Matahari mulai tenggelam, melukis langit dengan nuansa oranye keemasan. Di tengah hembusan angin yang berbisik lembut, Rengkuh Banyu Mahandaru duduk terbenam dalam pikirannya, mengawasi laut Wakatobi yang membiru dalam pelukan senja.
Beberapa jam lalu, dengan semangat dan harapan menggebu, ia menceburkan diri ke dalam gelombang yang tenang, membayangkan karang yang menari bersama ikan-ikan berwarna cerah. Namun, yang ia temukan di bawah sana, sungguh jauh dari ekspektasi. Alih-alih menyaksikan kawanan ikan tropis yang berkejaran dan lambaian terumbu karang, ia malah mendapati lembaran styrofoam dan plastik melayang-layang, menciptakan kontras yang menyedihkan dengan keindahan alam.
Momen itu, yang seharusnya penuh keajaiban, berubah menjadi pelajaran pahit, membekas dalam ingatan dan mengguncang nurani. Apa yang dirasakan Rengkuh selanjutnya tak hanya sebatas kekecewaan tapi terus menumpuk jadi keresahan yang menetap di hati.
Ia mulai bertanya, apakah ia juga memberi andil dalam menciptakan kerusakan itu?
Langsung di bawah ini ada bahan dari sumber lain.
Column: pnas.2403581121.sd02.xlsx-4_miRNA_Targets-Unnamed_44
Genes (1321): AAK1 ABCA1 ABCA10 ABCD2 ABCG4 ABHD2 ABHD5 ABI1 ABL2 ABT1 ACADSB ACBD5 ACIN1 ACSL4 ACTR1A ADAM9 ADAMTS5 ADAMTSL5 ADARB1 ADAT2 ADGRD1 ADGRL3 AEN AFF1 AFF4 AFG1L AGA AGFG1 AGFG2 AGO1 AGTPBP1 AHNAK AHRR AIFM2 AJUBA AK4 AKAP11 AKAP13 AKAP5 AKT3 AKTIP ALX4 AMER2 AMIGO2 AMPD3 ANKFY1 ANKH ANKIB1 ANKRD13C ANKRD17 ANKRD29 ANKRD33B ANKRD50 ANKRD52 ANO6 AP1G1 AP2B1 AP3D1 APBB2 APCDD1 APP ARAP2 AREL1 ARHGAP1 ARHGAP12 ARHGAP24 ARHGAP26 ARHGAP35 ARHGEF10 ARHGEF11 ARHGEF18 ARHGEF28 ARHGEF3 ARID4A ARID4B ARL1 ARL4C ARMC8 ARSJ ARSL ASB1 ASXL3 ATAD2 ATE1 ATG14 ATG16L1 ATG2B ATG7 ATL3 ATP12A ATP1A2 ATXN1 ATXN1L ATXN7L1 AVL9 B2M B3GALT2 BAHD1 BAMBI BBIP1 BBX BCL11B BCL2L11 BCL2L15 BCR BECN1 BEST3 BHLHE41 BICC1 BICD2 BLTP3A BMP2 BMP8B BMPR2 BNC2 BNIP2 BRMS1L BRWD1 BTBD10 BTBD7 BTBD9 BTG2 BTG3 BTN3A1 BTN3A2 BUD23 C11orf58 C21orf58 C2CD2 C2CD4A C2orf69 C3orf38 C3orf70 C6orf120 C6orf141 C9orf40 C9orf72 CAAP1 CABLES1 CACNB4 CACUL1 CADM2 CALD1 CAMK2D CAMK2N2 CAMTA1 CAMTA2 CAPN15 CAPRIN2 CAPS2 CARD8 CARNMT1 CBFB CBLN4 CBX1 CBX5 CC2D1A CCDC68 CCDC71L CCL1 CCND1 CCND2 CCNG2 CCP110 CCSAP CCSER1 CCSER2 CD274 CD36 CD69 CDC23 CDC25A CDC37L1 CDC40 CDC5L CDCA7 CDH24 CDIN1 CDKN1A CELSR2 CENPQ CEP120 CEP126 CEP128 CEP170 CEP43 CEP97 CERCAM CERS2 CERS6 CFL2 CHAF1A CHD5 CHD9 CHIC1 CHP2 CHRM2 CIT CLEC12A CLEC12B CLEC4D CLIP4 CLOCK CLXN CMKLR1 CMPK1 CMTR2 CNN1 CNOT12 CNOT4 CNOT6 CNOT6L CNOT7 CNRIP1 CNTNAP3 CNTNAP3B COA1 COA5 COIL COL19A1 COL4A1 COL4A2 COL4A3 COMMD6 COQ2 CORO2B COX7A2 COX7A2L COX8C CPEB3 CPOX CREB1 CREB5 CREBRF CRIM1 CRIPT CRK CROT CRY2 CRYBG3 CSDE1 CSGALNACT1 CSRNP3 CTDSPL2 CTSA CTSK CXCL14 CXCL6 CYB561D1 CYBB CYBRD1 CYP20A1 CYP26B1 CYP2U1 DAB2 DAZAP2 DCBLD2 DCTN6 DCUN1D1 DCUN1D3 DCUN1D5 DDHD1 DDIAS DDX46 DDX5 DEDD DENND10 DENND11 DENND5B DERL2 DGKE DGKH DHRS12 DIP2A DLC1 DLEC1 DLGAP1 DMRTA2 DMTF1 DNAJB9 DNAJC16 DNAJC27 DNAL1 DNM1L DOCK4 DOK6 DORIP1 DPH6 DPY19L3 DPYD DPYSL2 DPYSL5 DRD1 DSG4 DSTYK DUSP2 DUSP8 DYNC1LI2 E2F1 E2F2 E2F3 E2F5 EAF1 EDA2R EEA1 EEIG1 EFCAB14 EGLN1 EGLN3 EGR2 EGR3 EIF4A2 EIF4E2 EIF4G2 EIF4H EIF5A2 ELAVL2 ELK3 ELK4 ELOA EMSY ENPP5 ENSA ENTPD4 ENTPD5 ENTPD7 ENTREP2 EPB41L5 EPGN EPHA4 EPHA5 EPHA7 EPHB4 EPS15L1 ERAP1 ERBB3 ERC1 EREG ERI1 ESR1 ETV1 EXPH5 EZH1 F2R F2RL2 F2RL3 F3 FAF2 FAM117A FAM117B FAM13A FAM13C FAM168A FAM199X FAM219B FAM227A FAM3C FAM53A FAM8A1 FANCD2 FAS FASTK FAT2 FAT4 FAXC FBXL22 FBXL3 FBXL5 FBXO11 FBXO21 FBXO28 FBXO31 FBXO48 FCHO2 FEM1B FEM1C FER FGD1 FGD4 FGD5 FGF12 FGF4 FGF5 FGL2 FIBIN FIGNL1 FJX1 FKBP5 FLT1 FMNL3 FNBP1L FNBP4 FNDC3A FNDC3B FNIP2 FOXA1 FOXJ2 FOXJ3 FOXK2 FOXL2 FRMD4A FRMD4B FRMD6 FRS2 FSD1L FURIN FXN FXR1 FYCO1 FZD3 GAB1 GABBR2 GABPB1 GABRA1 GALNT10 GBF1 GBP3 GCA GDF11 GGCX GID4 GIGYF1 GINS4 GIT2 GK5 GKAP1 GLIS3 GLO1 GMCL1 GNB5 GNPDA2 GNS GOLGA1 GOLPH3 GON4L GOSR1 GPAM GPATCH2 GPC6 GPR137B GPR137C GPR26 GPR6 GPR63 GRAMD1A GTPBP10 GUCY1A1 GXYLT1 HAPSTR1 HARS1 HAS2 HAUS8 HBP1 HCN4 HDAC4 HECA HECTD2 HEG1 HESX1 HIBCH HIF1A HLF HMBOX1 HMGA2 HMGB2 HMGB3 HOOK3 HP1BP3 HPS5 HS3ST5 HSPA8 HTR2A HYCC2 HYDIN IFIT5 IGF2BP1 IGSF10 IKBIP IKZF2 IKZF4 IL17RD IL1RAP IL25 IL6ST INHBA INO80 INTS6 IPMK IPO7 IPO9 IQSEC1 IQSEC2 IRF1 IRF9 ISM1 ISM2 ITCH ITFG1 ITGA4 ITGB8 ITPKB ITPRIPL2 JAK1 JAZF1 JPT1 JRKL KANSL1L KAT2B KATNAL1 KBTBD8 KCNB1 KCNE4 KCNJ10 KCNJ8 KCNK10 KCNQ2 KDM2A KIAA0513 KIAA1191 KIAA1671 KIF13A KIF14 KIF23 KIF26B KIF3B KIF5A KIRREL1 KLF10 KLF11 KLF12 KLF3 KLF9 KLHL15 KLHL2 KLHL20 KLHL28 KLHL36 KLK7 KMT2A KMT2B KMT2C KMT5B KPNA2 KPNA3 KPNA4 KRT10 KRT23 L3MBTL3 LAMA3 LAMP3 LAMP5 LAPTM4A LASP1 LCOR LDLR LDLRAP1 LGI2 LHFPL2 LHX6 LHX8 LIAS LIF LIMA1 LIMK1 LMO3 LONP2 LPGAT1 LPIN1 LRCH1 LRIG1 LRP1B LRP8 LRPAP1 LRRC20 LRRC55 LTV1 LUZP1 LYPD6 LYST LZIC M6PR MAGI3 MAP10 MAP3K1 MAP3K12 MAP3K13 MAP3K14 MAP3K2 MAP3K20 MAP3K3 MAP3K5 MAP3K8 MAP3K9 MAP7 MAPK1 MAPK4 MAPK8 MAPK9 MAPRE1 MAPRE3 MARCHF6 MARCHF8 MAST3 MASTL MAT2B MAVS MBD5 MCC MCF2L MCHR2 MCL1 MCM3 MCTP2 MDM4 MECP2 MED12L MED17 METAP1 MEX3D MFAP3L MFN2 MFSD8 MICA MICOS10-NBL1 MICU3 MID1 MIDN MIMS1 MINDY2 MINK1 MKLN1 MKNK2 MKRN1 MMAA MMP2 MMP24 MMP3 MOG MOSMO MPDZ MRGPRX3 MRPL19 MRPL43 MRTFB MSR1 MSTO1 MTA3 MTCL2 MTF1 MTMR3 MTURN MUC17 MVK MXD1 MXI1 MYCN MYF5 MYLIP MYNN MYO10 MYO19 MYO1D MYO5B MYO5C MYT1L NAA30 NAA50 NABP1 NACC2 NAGK NANOS1 NAPEPLD NAV2 NBEA NCEH1 NCKAP5 NCOA3 NDEL1 NDNF NEDD4L NEK9 NETO2 NEURL1B NEUROG1 NEUROG2 NFAT5 NFATC2IP NFE2L1 NFE2L2 NFIB NFIC NHLRC3 NHSL3 NIBAN1 NIBAN2 NIN NIPA1 NKIRAS1 NMUR2 NOL4 NOTCH2NLA NPAS2 NPAS3 NPAT NPLOC4 NPM1 NR2C1 NR2C2 NR2C2AP NR2E3 NR4A2 NR4A3 NRBP1 NRG3 NRIP3 NRP2 NRSN1 NSL1 NTN4 NTNG1 NTRK2 NTRK3 NUFIP2 NUP35 NXF1 OCRL OGA OLFM3 ORMDL3 OSBPL5 OSM OSR1 OSTM1 OTUD1 OTUD4 OXR1 P2RX4 PAF1 PAFAH1B1 PAFAH1B2 PAG1 PAK5 PANK3 PANX2 PAPOLA PAPOLB PARD6B PAX6 PBLD PBX3 PBXIP1 PCBP2 PCDH15 PCDHA1 PCDHA10 PCDHA11 PCDHA12 PCDHA13 PCDHA2 PCDHA3 PCDHA4 PCDHA5 PCDHA6 PCDHA7 PCDHA8 PCDHAC1 PCDHAC2 PCMTD1 PDCD1LG2 PDE3B PDGFRA PDGFRB PDK3 PDLIM5 PDPR PDRG1 PDZD11 PEAK1 PEX5L PFKFB3 PFKP PFN2 PGBD5 PGM2L1 PGP PHAF1 PHC3 PHF1 PHIP PHLPP2 PHTF2 PIK3R1 PIP4K2A PITPNA PKD1 PKD2 PKIA PKMYT1 PKN2 PKNOX1 PLAG1 PLAGL2 PLCB1 PLEKHA3 PLEKHM1 PLEKHM3 PLEKHO2 PLPPR5 PLS1 PLSCR4 PLXDC2 PLXNA1 PNPLA4 POGK POLQ POLR3G PON2 PPARA PPARD PPM1A PPP1R12B PPP1R15B PPP1R1C PPP1R21 PPP1R3B PPP2R2A PPP2R3A PPP3R1 PPP4R3B PPP6C PPP6R2 PPP6R3 PRCP PRDM10 PRDM6 PREX1 PRICKLE3 PRND PRR11 PRR14L PRR15 PRR16 PRRG1 PRRG4 PRRX1 PSD PSD3 PSG3 PTGDR PTGFRN PTGR3 PTGS1 PTH PTHLH PTPDC1 PTPN21 PTPN3 PTPN4 PTPRD PTPRJ PTPRO PTPRT PUDP PURA PURB PXDN PXK PXYLP1 RAB10 RAB11FIP1 RAB11FIP4 RAB11FIP5 RAB12 RAB22A RAB30 RAB3B RAB5B RAB8B RABEP1 RACGAP1 RAD17 RANBP6 RAP2C RAPGEF4 RAPGEFL1 RAPH1 RARB RASA2 RASD1 RASGEF1A RASGRF2 RASL11B RASL12 RASSF2 RAX RB1 RB1CC1 RBBP7 RBL1 RBL2 RBM12B RBM41 RBMS1 RBSN RCAN3 RCCD1 RCOR1 REEP3 REL RELL1 REPS2 REST RETREG2 RETREG3 REV3L RGL1 RGMA RGMB RGS4 RHOC RILPL1 RIMBP2 RLIM RMDN3 RNASEH2B RNASEL RND3 RNF11 RNF128 RNF13 RNF2 RNF217 RNF24 RNF38 RNF6 RNH1 ROCK2 RORA RORC RPF2 RPGR RPS6KA1 RPS6KA2 RPS6KA4 RPS6KA5 RPS6KA6 RRAGD RRAS2 RRM2 RRP15 RSBN1 RSRP1 RUBCN RUFY2 RUNX3 RXFP1 S1PR1 SACS SALL1 SALL3 SAMD12 SAMD8 SAMTOR SAR1B SART1 SASH1 SCAMP2 SCAMP5 SCD SCN1A SCN2A SCN2B SCN3A SDC2 SEC22C SEMA4B SEMA5A SEMA7A SEPTIN2 SERF1A SERF1B SERP1 SERPINB8 SERTAD2 SESN2 SESN3 SETD2 SFMBT1 SFR1 SFXN5 SGMS1 SGTB SH2D5 SH3BP5 SH3GLB1 SH3PXD2A SH3TC2 SHANK2 SHOC2 SHTN1 SIK1 SIKE1 SINHCAF SIRPA SIRT5 SKI SKIL SLAIN2 SLC11A1 SLC12A3 SLC16A6 SLC16A7 SLC16A9 SLC17A7 SLC22A23 SLC24A2 SLC24A4 SLC25A27 SLC25A36 SLC25A43 SLC29A2 SLC2A4 SLC30A7 SLC31A2 SLC33A1 SLC35F3 SLC36A1 SLC39A6 SLC40A1 SLC41A1 SLC45A4 SLC46A3 SLC49A4 SLC4A4 SLC4A8 SLC5A3 SLC67A2 SLC6A9 SLCO1C1 SLITRK2 SLITRK3 SLITRK4 SLMAP SMAD1 SMAD4 SMAD5 SMAD6 SMAD7 SMIM13 SMIM14 SMOC1 SMOC2 SNTB2 SNTG1 SNX12 SNX16 SNX21 SNX8 SNX9 SOBP SOCS6 SORL1 SOS1 SOWAHC SOX4 SP8 SPACA4 SPATA1 SPOPL SPRED1 SPRY4 SPSB4 SPTY2D1 SQSTM1 SRCIN1 SRGAP1 SRGAP3 SRPK1 SRPK2 SRSF2 SS18L1 SSH1 SSH2 SSX2IP ST3GAL1 ST6GALNAC3 ST6GALNAC6 ST8SIA2 STARD8 STAT3 STC1 STK11 STK11IP STK17B STK38 STRIP2 STX6 STXBP5 STYX SUCO SULF1 SUMF1 SUSD1 SUSD6 SYT10 SYT16 SYT17 SYTL4 SZT2 TADA2B TAFA1 TAGAP TANC1 TANC2 TAOK1 TAOK3 TASOR TBC1D15 TBC1D17 TBC1D2 TBC1D20 TBC1D8B TBC1D9 TBCEL TBL1X TBX3 TCEAL7 TCF4 TCF7L1 TENM1 TENT5C TET1 TET3 TFAM TGFB1I1 TGFBR2 TGM2 THBS2 THRA TIAM1 TIGAR TIMP2 TLE4 TM2D2 TMBIM6 TMCC1 TMCC3 TMED5 TMEM100 TMEM123 TMEM127 TMEM131L TMEM132B TMEM138 TMEM167A TMEM168 TMEM242 TMEM25 TMEM265 TMEM267 TMEM50B TMEM64 TMEM9B TMTC1 TMUB2 TMX3 TNC TNFAIP1 TNFRSF21 TNFSF11 TNFSF13B TNKS2 TNRC6B TNRC6C TNS1 TOPORS TP53INP1 TP73 TPRG1L TRAF4 TRAPPC10 TRAPPC14 TRDN TRIM3 TRIM36 TRIM37 TRIM8 TRIP10 TRIP11 TRPV6 TSC22D2 TSG101 TSHZ3 TSKU TSPAN9 TTC39C TTPAL TTR TUSC2 TWF1 TXLNA TXNIP TYW5 U2SURP UBAP1 UBASH3A UBASH3B UBE2B UBE2D1 UBE2J1 UBE2Q2 UBE2W UBE3C UBR1 UBR5 UBXN2A UEVLD UGCG ULK1 UNC80 UNK UNKL URI1 USP24 USP28 USP3 USP31 USP32 USP46 USP53 USP6 UTP14C UTP23 UXS1 VANGL1 VASH2 VASP VCPKMT VDAC1 VEGFA VEZF1 VLDLR VPS26A VPS53 VSX1 WDCP WDFY2 WDFY3 WDR33 WDR36 WDR37 WDR64 WEE1 WFS1 WNK1 WNK3 WNT9B WWP2 XIAP XIRP2 XRN1 XRRA1 YES1 YOD1 YPEL2 YPEL4 YTHDC1 YTHDF3 YWHAQ ZBTB18 ZBTB20 ZBTB21 ZBTB33 ZBTB4 ZBTB41 ZBTB47 ZBTB6 ZBTB7A ZBTB8A ZBTB9 ZC3H12C ZC3H7B ZDHHC1 ZDHHC20 ZDHHC21 ZDHHC8 ZDHHC9 ZFAND4 ZFP28 ZFP91 ZFPM2 ZFYVE21 ZFYVE26 ZFYVE9 ZHX2 ZNF107 ZNF148 ZNF2 ZNF202 ZNF217 ZNF236 ZNF25 ZNF264 ZNF280B ZNF362 ZNF367 ZNF445 ZNF512B ZNF532 ZNF561 ZNF597 ZNF652 ZNF704 ZNF780B ZNF800 ZNF805 ZNF827 ZNFX1 ZRANB1 ZSCAN20 ZXDA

Ingatan melayang, membawanya ke kegalauan di masa lalu. Kegalauan yang sebelumnya dianggap sepele dan segera menguap ditelan kesibukan.
Rengkuh, seperti kebanyakan pemuda yang tinggal di perkotaan yang memulai rutinitas kerjanya dari pagi hingga sore. Kesibukan kerap membuatnya memilih memesan makanan secara online dengan dalih kepraktisan.
Satu pesanan nasi ayam, diterimanya dalam keadaan terbungkus rapi dengan kemasan styrofoam. Nasi dikemas terpisah, ayam dibungkus tersendiri pun begitu dengan sambal dan kelengkapan lainnya.
Satu menu makanan menghasilkan residu 5 kemasan styrofoam!
Keresahan yang kian menumpuk, ditambah bayangan laut Wakatobi yang mulai ‘tercemar’, membuat Rengkuh mulai menggali gagasan, “Adakah cara lain untuk menggantikan styrofoam?”
Mungkinkah ia bisa membuat kemasan berbahan ramah lingkungan yang tak membebani alam?
Terinspirasi dari India: Kemasan Berbahan Limbah Pertanian
Dalam suatu kesempatan saat berkunjung ke India, Rengkuh melihat bagaimana daun jati dimanfaatkan menjadi piring dan mangkuk kecil yang fungsional sekaligus ramah lingkungan karena mudah terurai.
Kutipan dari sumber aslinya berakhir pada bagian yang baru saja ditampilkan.